Pathway: Biotin metabolism - Corynebacterium epidermidicanis
KEGG pathway cei00780
Organism: Corynebacterium epidermidicanis (Prokaryotes > Bacteria > Actinomycetota > Corynebacterium)
Class: Metabolism > Metabolism of cofactors and vitamins

[Biotin biosynthesis, pimeloyl-ACP/CoA => biotin (module M00123, complete in this genome)]
Step 1: Pimeloyl-[acyl-carrier protein] => 8-Amino-7-oxononanoate. Pimeloyl-[acyl-carrier protein] + L-Alanine <=> 8-Amino-7-oxononanoate + Acyl-carrier protein + CO2 (R10124, EC 2.3.1.47). Catalysed by 8-amino-7-oxononanoate synthase: bioF (CEPID_09090).
Step 2: New starting compound: Pimeloyl-CoA => 8-Amino-7-oxononanoate. Pimeloyl-CoA + L-Alanine <=> 8-Amino-7-oxononanoate + CoA + CO2 (R03210, EC 2.3.1.47). Catalysed by 8-amino-7-oxononanoate synthase: bioF.
Step 3: 8-Amino-7-oxononanoate => 7,8-Diaminononanoate. S-Adenosyl-L-methionine + 8-Amino-7-oxononanoate <=> S-Adenosyl-4-methylthio-2-oxobutanoate + 7,8-Diaminononanoate (R03231, EC 2.6.1.62). Catalysed by adenosylmethionine---8-amino-7-oxononanoate aminotransferase: bioA (CEPID_06000).
Step 4: 7,8-Diaminononanoate => Dethiobiotin. ATP + 7,8-Diaminononanoate + CO2 <=> ADP + Orthophosphate + Dethiobiotin (R03182, EC 6.3.3.3). Catalysed by dethiobiotin synthetase: bioD (CEPID_06005).
Step 5: Dethiobiotin => Biotin. Dethiobiotin + Sulfur donor + 2 S-Adenosyl-L-methionine + 2 e- + 2 H+ <=> Biotin + 2 L-Methionine + 2 5'-Deoxyadenosine (R01078, EC 2.8.1.6). Catalysed by biotin synthase: bioB1 (CEPID_08150).

[Further reactions]
* 3-Ketoglutaryl-[acp] methyl ester => 3-Hydroxyglutaryl-[acp] methyl ester. 3-Ketoglutaryl-[acp] methyl ester + NADPH + H+ <=> 3-Hydroxyglutaryl-[acp] methyl ester + NADP+ (R10116, EC 1.1.1.100). Catalysed by 3-oxoacyl-[acyl-carrier protein] reductase: CEPID_09160.
* 3-Ketopimeloyl-[acp] methyl ester => 3-Hydroxypimeloyl-[acp] methyl ester. 3-Ketopimeloyl-[acp] methyl ester + NADPH + H+ <=> 3-Hydroxypimeloyl-[acp] methyl ester + NADP+ (R10120, EC 1.1.1.100). Catalysed by 3-oxoacyl-[acyl-carrier protein] reductase: CEPID_09160.
* Pimelate => Pimeloyl-CoA. ATP + Pimelate + CoA <=> AMP + Diphosphate + Pimeloyl-CoA (R03209, EC 6.2.1.14). Catalysed by 6-carboxyhexanoate--CoA ligase: CEPID_09085.
* 8-Amino-7-(carboxyamino)nonanoate => Dethiobiotin. 8-Amino-7-(carboxyamino)nonanoate + ATP <=> Dethiobiotin + ADP + Orthophosphate (R12934, EC 6.3.3.3). Catalysed by dethiobiotin synthetase: bioD.
* Biotin => Biotinyl-5'-AMP. ATP + Biotin <=> Diphosphate + Biotinyl-5'-AMP (R01074, EC 6.3.4.15). Catalysed by BirA family transcriptional regulator, biotin operon repressor / biotin---[acetyl-CoA-carboxylase] ligase: CEPID_02975.
* Biotinyl-5'-AMP => Holo-[carboxylase]. Biotinyl-5'-AMP + Apo-[carboxylase] <=> AMP + Holo-[carboxylase] (R05145, EC 6.3.4.15). Catalysed by BirA family transcriptional regulator, biotin operon repressor / biotin---[acetyl-CoA-carboxylase] ligase: CEPID_02975.

[Modules complete in this genome]
* Biotin biosynthesis, pimeloyl-ACP/CoA => biotin (M00123)
* Biotin biosynthesis, BioW pathway, pimelate => pimeloyl-CoA => biotin (M00577)
2508289.5 (emmamglass/ProbioticsAndWomensHealth): alpha-Linolenic acid metabolism
Organism: Pandoraea commovens
3 reactions and 4 genes.
The model file names no subsystems; reactions are grouped by the subsystem or pathway that their identifiers have in BiGG, VMH, KEGG or MetaCyc.

1. rxn07689, EC 2.3.1.16
   (+)-7-Isojasmonic acid CoA + Acetyl-CoA <-> 3-Oxo-OPC4-CoA + CoA  (cytosol)
   Genes: pox:MB84_08850 or pspu:NA29_08000 or pspu:NA29_01495 or pox:MB84_16670

2. rxn07681, EC 2.3.1.16
   OPC6-CoA + Acetyl-CoA <-> 3-Oxo-OPC8-CoA + CoA  (cytosol)
   Genes: pox:MB84_08850 or pspu:NA29_08000 or pspu:NA29_01495 or pox:MB84_16670

3. rxn07685, EC 2.3.1.16
   OPC4-CoA + Acetyl-CoA <-> 3-Oxo-OPC6-CoA + CoA  (cytosol)
   Genes: pox:MB84_08850 or pspu:NA29_08000 or pspu:NA29_01495 or pox:MB84_16670
A KEGG organism pathway
Organism: Aeromicrobium duanguangcaii (Prokaryotes > Bacteria > Actinomycetota > Aeromicrobium)
Only part of this genome's gene assignments is listed here.

## Reaction sequence 1
1) L-Aspartate => Iminoaspartate. L-Aspartate + Oxygen <=> Iminoaspartate + Hydrogen peroxide (R00481, EC 1.4.3.16). Catalysed by L-aspartate oxidase: nadB (NP095_10420).
2) Iminoaspartate => Quinolinate. Quinolinate + 2 H2O + Orthophosphate <=> Iminoaspartate + Glycerone phosphate (R04292, EC 2.5.1.72). Catalysed by quinolinate synthase: nadA (NP095_10425).
3) Quinolinate => Nicotinate D-ribonucleotide. Nicotinate D-ribonucleotide + Diphosphate + CO2 <=> Quinolinate + 5-Phospho-alpha-D-ribose 1-diphosphate (R03348, EC 2.4.2.19). Catalysed by nicotinate-nucleotide pyrophosphorylase (carboxylating): nadC (NP095_10415).
4) Nicotinate D-ribonucleotide <=> Deamino-NAD+. ATP + Nicotinate D-ribonucleotide <=> Diphosphate + Deamino-NAD+ (R03005, EC 2.7.7.18). Catalysed by nicotinate-nucleotide adenylyltransferase: nadD (NP095_04460).
5) Deamino-NAD+ => NAD+. Reaction R00189 or R00257. No gene of this genome is placed on this step.

## Further reactions
- Succinate semialdehyde => Succinate. Succinate semialdehyde + NAD+ + H2O <=> Succinate + NADH + H+ (R00713, EC 1.2.1.16). Catalysed by succinate-semialdehyde dehydrogenase / glutarate-semialdehyde dehydrogenase: NP095_14855.
- Succinate semialdehyde => Succinate. Succinate semialdehyde + NADP+ + H2O <=> Succinate + NADPH + H+ (R00714, EC 1.2.1.16, 1.2.1.79). Catalysed by succinate-semialdehyde dehydrogenase / glutarate-semialdehyde dehydrogenase: NP095_14855.
- Nicotinate D-ribonucleoside <=> Nicotinate. Nicotinate D-ribonucleoside + Orthophosphate <=> Nicotinate + alpha-D-Ribose 1-phosphate + H+ (R02295, EC 2.4.2.1). Catalysed by purine-nucleoside phosphorylase: NP095_12595.
- Deamino-NAD+ => Nicotinate D-ribonucleotide. Deamino-NAD+ + H2O <=> AMP + Nicotinate D-ribonucleotide (R03004, EC 3.6.1.22). Catalysed by NAD+ diphosphatase: nudC (NP095_11640).
- NAD+ => Nicotinamide D-ribonucleotide. NAD+ + H2O <=> AMP + Nicotinamide D-ribonucleotide (R00103, EC 3.6.1.22). Catalysed by NAD+ diphosphatase: nudC.
- Nicotinamide D-ribonucleotide <=> NAD+. ATP + Nicotinamide D-ribonucleotide <=> Diphosphate + NAD+ (R00137, EC 2.7.7.18). Catalysed by nicotinate-nucleotide adenylyltransferase: nadD.
- NAD+ <=> NADP+. NADPH + NAD+ + H+ <=> NADP+ + NADH + H+ (R13176, EC 7.1.1.1). Catalysed by proton-translocating NAD(P)+ transhydrogenase subunit beta: pntB (NP095_00780).
- Nicotinamide-beta-riboside <=> Nicotinamide. Nicotinamide-beta-riboside + Orthophosphate <=> Nicotinamide + alpha-D-Ribose 1-phosphate (R02294, EC 2.4.2.1). Catalysed by purine-nucleoside phosphorylase: NP095_12595.

Name of this pathway: Nicotinate and nicotinamide metabolism - Aeromicrobium duanguangcaii
KEGG pathway adb00760
Class: Metabolism > Metabolism of cofactors and vitamins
= = =
**Exercise:** Search the records above for "NADH". Copy each line where it is found.

**Output:**
- Succinate semialdehyde => Succinate. Succinate semialdehyde + NAD+ + H2O <=> Succinate + NADH + H+ (R00713, EC 1.2.1.16). Catalysed by succinate-semialdehyde dehydrogenase / glutarate-semialdehyde dehydrogenase: NP095_14855.
- NAD+ <=> NADP+. NADPH + NAD+ + H+ <=> NADP+ + NADH + H+ (R13176, EC 7.1.1.1). Catalysed by proton-translocating NAD(P)+ transhydrogenase subunit beta: pntB (NP095_00780).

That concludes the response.